Bufotenidine attenuates astrocyte ferroptosis in depressive-like behaviors through targeting GluA1 to reduce neuronal lipid synthesis.

Abstract

Depression is a highly prevalent mental illness, causing global disease burden. Bufotenidine is an active constituent of traditional Chinese medicine Chansu. However, the role of bufotenidine against depression remains unclear.
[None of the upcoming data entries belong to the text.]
## Reaction sequence 2
1. Palmitoyl-CoA => trans-Hexadec-2-enoyl-CoA. Palmitoyl-CoA + FAD <=> trans-Hexadec-2-enoyl-CoA + FADH2 (R01279, EC 1.3.8.7, 1.3.99.-). Catalysed by acyl-CoA dehydrogenase: AFA_02125, AFA_08190; acyl-CoA dehydrogenase: AFA_18155.
2. trans-Hexadec-2-enoyl-CoA <=> (S)-3-Hydroxyhexadecanoyl-CoA. (S)-3-Hydroxyhexadecanoyl-CoA <=> trans-Hexadec-2-enoyl-CoA + H2O (R04738, EC 4.2.1.17). Catalysed by enoyl-CoA hydratase: AFA_16650; 3-hydroxyacyl-CoA dehydrogenase / enoyl-CoA hydratase / 3-hydroxybutyryl-CoA epimerase: AFA_18165.
3. (S)-3-Hydroxyhexadecanoyl-CoA <=> 3-Oxopalmitoyl-CoA. (S)-3-Hydroxyhexadecanoyl-CoA + NAD+ <=> 3-Oxopalmitoyl-CoA + NADH + H+ (R04737, EC 1.1.1.35). Catalysed by 3-hydroxyacyl-CoA dehydrogenase / enoyl-CoA hydratase / 3-hydroxybutyryl-CoA epimerase: AFA_18165; 3-hydroxyacyl-CoA dehydrogenase: AFA_17085.
4. 3-Oxopalmitoyl-CoA <=> Tetradecanoyl-CoA + Acetyl-CoA. Tetradecanoyl-CoA + Acetyl-CoA <=> CoA + 3-Oxopalmitoyl-CoA (R03991, EC 2.3.1.16). Catalysed by acetyl-CoA acyltransferase: AFA_17080.
5. Tetradecanoyl-CoA => trans-Tetradec-2-enoyl-CoA. Tetradecanoyl-CoA + FAD <=> trans-Tetradec-2-enoyl-CoA + FADH2 (R03990, EC 1.3.8.7, 1.3.99.-). Catalysed by acyl-CoA dehydrogenase: AFA_02125, AFA_08190; acyl-CoA dehydrogenase: AFA_18155.
6. trans-Tetradec-2-enoyl-CoA <=> (S)-3-Hydroxytetradecanoyl-CoA. (S)-3-Hydroxytetradecanoyl-CoA <=> trans-Tetradec-2-enoyl-CoA + H2O (R04740, EC 4.2.1.17). Catalysed by enoyl-CoA hydratase: AFA_16650; 3-hydroxyacyl-CoA dehydrogenase / enoyl-CoA hydratase / 3-hydroxybutyryl-CoA epimerase: AFA_18165.
7. (S)-3-Hydroxytetradecanoyl-CoA <=> 3-Oxotetradecanoyl-CoA. (S)-3-Hydroxytetradecanoyl-CoA + NAD+ <=> 3-Oxotetradecanoyl-CoA + NADH (R04739, EC 1.1.1.35). Catalysed by 3-hydroxyacyl-CoA dehydrogenase / enoyl-CoA hydratase / 3-hydroxybutyryl-CoA epimerase: AFA_18165; 3-hydroxyacyl-CoA dehydrogenase: AFA_17085.
8. 3-Oxotetradecanoyl-CoA <=> Lauroyl-CoA + Acetyl-CoA. Lauroyl-CoA + Acetyl-CoA <=> CoA + 3-Oxotetradecanoyl-CoA (R03858, EC 2.3.1.16). Catalysed by acetyl-CoA acyltransferase: AFA_17080.
9. Lauroyl-CoA => 2-trans-Dodecenoyl-CoA. Lauroyl-CoA + FAD <=> 2-trans-Dodecenoyl-CoA + FADH2 (R03857, EC 1.3.8.7, 1.3.99.-). Catalysed by acyl-CoA dehydrogenase: AFA_02125, AFA_08190; acyl-CoA dehydrogenase: AFA_18155.
10. 2-trans-Dodecenoyl-CoA <=> (S)-3-Hydroxydodecanoyl-CoA. (S)-3-Hydroxydodecanoyl-CoA <=> 2-trans-Dodecenoyl-CoA + H2O (R04170, EC 4.2.1.17). Catalysed by enoyl-CoA hydratase: AFA_16650; 3-hydroxyacyl-CoA dehydrogenase / enoyl-CoA hydratase / 3-hydroxybutyryl-CoA epimerase: AFA_18165.
11. (S)-3-Hydroxydodecanoyl-CoA <=> 3-Oxododecanoyl-CoA. (S)-3-Hydroxydodecanoyl-CoA + NAD+ <=> 3-Oxododecanoyl-CoA + NADH + H+ (R04741, EC 1.1.1.35). Catalysed by 3-hydroxyacyl-CoA dehydrogenase / enoyl-CoA hydratase / 3-hydroxybutyryl-CoA epimerase: AFA_18165; 3-hydroxyacyl-CoA dehydrogenase: AFA_17085.
12. 3-Oxododecanoyl-CoA <=> Decanoyl-CoA + Acetyl-CoA. Decanoyl-CoA + Acetyl-CoA <=> CoA + 3-Oxododecanoyl-CoA (R04742, EC 2.3.1.16). Catalysed by acetyl-CoA acyltransferase: AFA_17080.
13. Decanoyl-CoA => trans-Dec-2-enoyl-CoA. Decanoyl-CoA + FAD <=> trans-Dec-2-enoyl-CoA + FADH2 (R04754, EC 1.3.8.7, 1.3.99.-). Catalysed by acyl-CoA dehydrogenase: AFA_02125, AFA_08190; acyl-CoA dehydrogenase: AFA_18155.
14. trans-Dec-2-enoyl-CoA <=> (S)-Hydroxydecanoyl-CoA. (S)-Hydroxydecanoyl-CoA <=> trans-Dec-2-enoyl-CoA + H2O (R04744, EC 4.2.1.17). Catalysed by enoyl-CoA hydratase: AFA_16650; 3-hydroxyacyl-CoA dehydrogenase / enoyl-CoA hydratase / 3-hydroxybutyryl-CoA epimerase: AFA_18165.
15. (S)-Hydroxydecanoyl-CoA <=> 3-Oxodecanoyl-CoA. (S)-Hydroxydecanoyl-CoA + NAD+ <=> 3-Oxodecanoyl-CoA + NADH + H+ (R04743, EC 1.1.1.35). Catalysed by 3-hydroxyacyl-CoA dehydrogenase: AFA_17085.
16. 3-Oxodecanoyl-CoA <=> Octanoyl-CoA + Acetyl-CoA. Octanoyl-CoA + Acetyl-CoA <=> CoA + 3-Oxodecanoyl-CoA (R03778, EC 2.3.1.16). Catalysed by acetyl-CoA acyltransferase: AFA_17080.
17. Octanoyl-CoA => trans-Oct-2-enoyl-CoA. Octanoyl-CoA + FAD <=> trans-Oct-2-enoyl-CoA + FADH2 (R03777, EC 1.3.8.7, 1.3.99.-). Catalysed by acyl-CoA dehydrogenase: AFA_02125, AFA_08190; acyl-CoA dehydrogenase: AFA_18155.
18. trans-Oct-2-enoyl-CoA <=> (S)-3-Hydroxyoctanoyl-CoA. (S)-3-Hydroxyoctanoyl-CoA <=> trans-Oct-2-enoyl-CoA + H2O (R04746, EC 4.2.1.17). Catalysed by enoyl-CoA hydratase: AFA_16650; 3-hydroxyacyl-CoA dehydrogenase / enoyl-CoA hydratase / 3-hydroxybutyryl-CoA epimerase: AFA_18165.
19. (S)-3-Hydroxyoctanoyl-CoA <=> 3-Oxooctanoyl-CoA. (S)-3-Hydroxyoctanoyl-CoA + NAD+ <=> 3-Oxooctanoyl-CoA + NADH + H+ (R04745, EC 1.1.1.35). Catalysed by 3-hydroxyacyl-CoA dehydrogenase / enoyl-CoA hydratase / 3-hydroxybutyryl-CoA epimerase: AFA_18165; 3-hydroxyacyl-CoA dehydrogenase: AFA_17085.
20. 3-Oxooctanoyl-CoA <=> Hexanoyl-CoA + Acetyl-CoA. Hexanoyl-CoA + Acetyl-CoA <=> CoA + 3-Oxooctanoyl-CoA (R04747, EC 2.3.1.16). Catalysed by acetyl-CoA acyltransferase: AFA_17080.
21. Hexanoyl-CoA => trans-Hex-2-enoyl-CoA. Hexanoyl-CoA + FAD <=> trans-Hex-2-enoyl-CoA + FADH2 (R04751, EC 1.3.8.7, 1.3.99.-). Catalysed by acyl-CoA dehydrogenase: AFA_02125, AFA_08190; acyl-CoA dehydrogenase: AFA_18155.
22. trans-Hex-2-enoyl-CoA <=> (S)-Hydroxyhexanoyl-CoA. (S)-Hydroxyhexanoyl-CoA <=> trans-Hex-2-enoyl-CoA + H2O (R04749, EC 4.2.1.17). Catalysed by enoyl-CoA hydratase: AFA_16650; 3-hydroxyacyl-CoA dehydrogenase / enoyl-CoA hydratase / 3-hydroxybutyryl-CoA epimerase: AFA_18165.
23. (S)-Hydroxyhexanoyl-CoA <=> 3-Oxohexanoyl-CoA. (S)-Hydroxyhexanoyl-CoA + NAD+ <=> 3-Oxohexanoyl-CoA + NADH + H+ (R04748, EC 1.1.1.35). Catalysed by 3-hydroxyacyl-CoA dehydrogenase / enoyl-CoA hydratase / 3-hydroxybutyryl-CoA epimerase: AFA_18165; 3-hydroxyacyl-CoA dehydrogenase: AFA_17085.
24. 3-Oxohexanoyl-CoA <=> Butanoyl-CoA + Acetyl-CoA. Acetyl-CoA + Butanoyl-CoA <=> CoA + 3-Oxohexanoyl-CoA (R01177, EC 2.3.1.16, 2.3.1.9). Catalysed by acetyl-CoA C-acetyltransferase: AFA_00680, AFA_10445, AFA_10450, AFA_14015, AFA_18160; acetyl-CoA acyltransferase: AFA_17080.
25. Butanoyl-CoA <=> Crotonoyl-CoA. Butanoyl-CoA + FAD <=> FADH2 + Crotonoyl-CoA (R01175, EC 1.3.8.7, 1.3.99.-). Catalysed by acyl-CoA dehydrogenase: AFA_02125, AFA_08190; acyl-CoA dehydrogenase: AFA_18155.
26. Crotonoyl-CoA <=> (S)-3-Hydroxybutanoyl-CoA. (S)-3-Hydroxybutanoyl-CoA <=> Crotonoyl-CoA + H2O (R03026, EC 4.2.1.17). Catalysed by enoyl-CoA hydratase: AFA_16650; 3-hydroxyacyl-CoA dehydrogenase / enoyl-CoA hydratase / 3-hydroxybutyryl-CoA epimerase: AFA_18165.
27. (S)-3-Hydroxybutanoyl-CoA <=> Acetoacetyl-CoA. (S)-3-Hydroxybutanoyl-CoA + NAD+ <=> Acetoacetyl-CoA + NADH + H+ (R01975, EC 1.1.1.35). Catalysed by 3-hydroxyacyl-CoA dehydrogenase / enoyl-CoA hydratase / 3-hydroxybutyryl-CoA epimerase: AFA_18165; 3-hydroxyacyl-CoA dehydrogenase: AFA_17085.
28. Acetoacetyl-CoA <=> Acetyl-CoA. 2 Acetyl-CoA <=> CoA + Acetoacetyl-CoA (R00238, EC 2.3.1.16, 2.3.1.9). Catalysed by acetyl-CoA C-acetyltransferase: AFA_00680, AFA_10445, AFA_10450, AFA_14015, AFA_18160; acetyl-CoA acyltransferase: AFA_17080.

In this study, we investigated the antidepressant effect of bufotenidine in corticosterone-induced mice and the underlying mechanism. We identified AMPA receptor subunit GluA1 as a target of bufotenidine. Mechanistically, bufotenidine binding to GluA1 upregulated the ferroptosis-suppressing proteins GPX4 and SLC7A11, attenuated lipid peroxidation, and prevented astrocyte death. Notably, bufotenidine reduced the enzymatic activity in alpha-linolenic acid and phosphatidylcholine biosynthesis pathways, thereby diminishing neuronal lipid secretion. This reduction subsequently decreased the production of peroxidized PUFA-containing phospholipids and palmitic acid in astrocytes, ultimately suppressing astrocyte ferroptosis. These protective effects were abrogated by the AMPA receptor antagonist NBQX. Furthermore, bufotenidine-mediated suppression of neuronal lipid synthesis was dependent on mTOR-autophagy signaling. Our findings establish GluA1 as a promising therapeutic target for depression and reveal a previously unrecognized neuron-astrocyte lipid metabolic axis, providing new mechanistic insights for antidepressant drug development.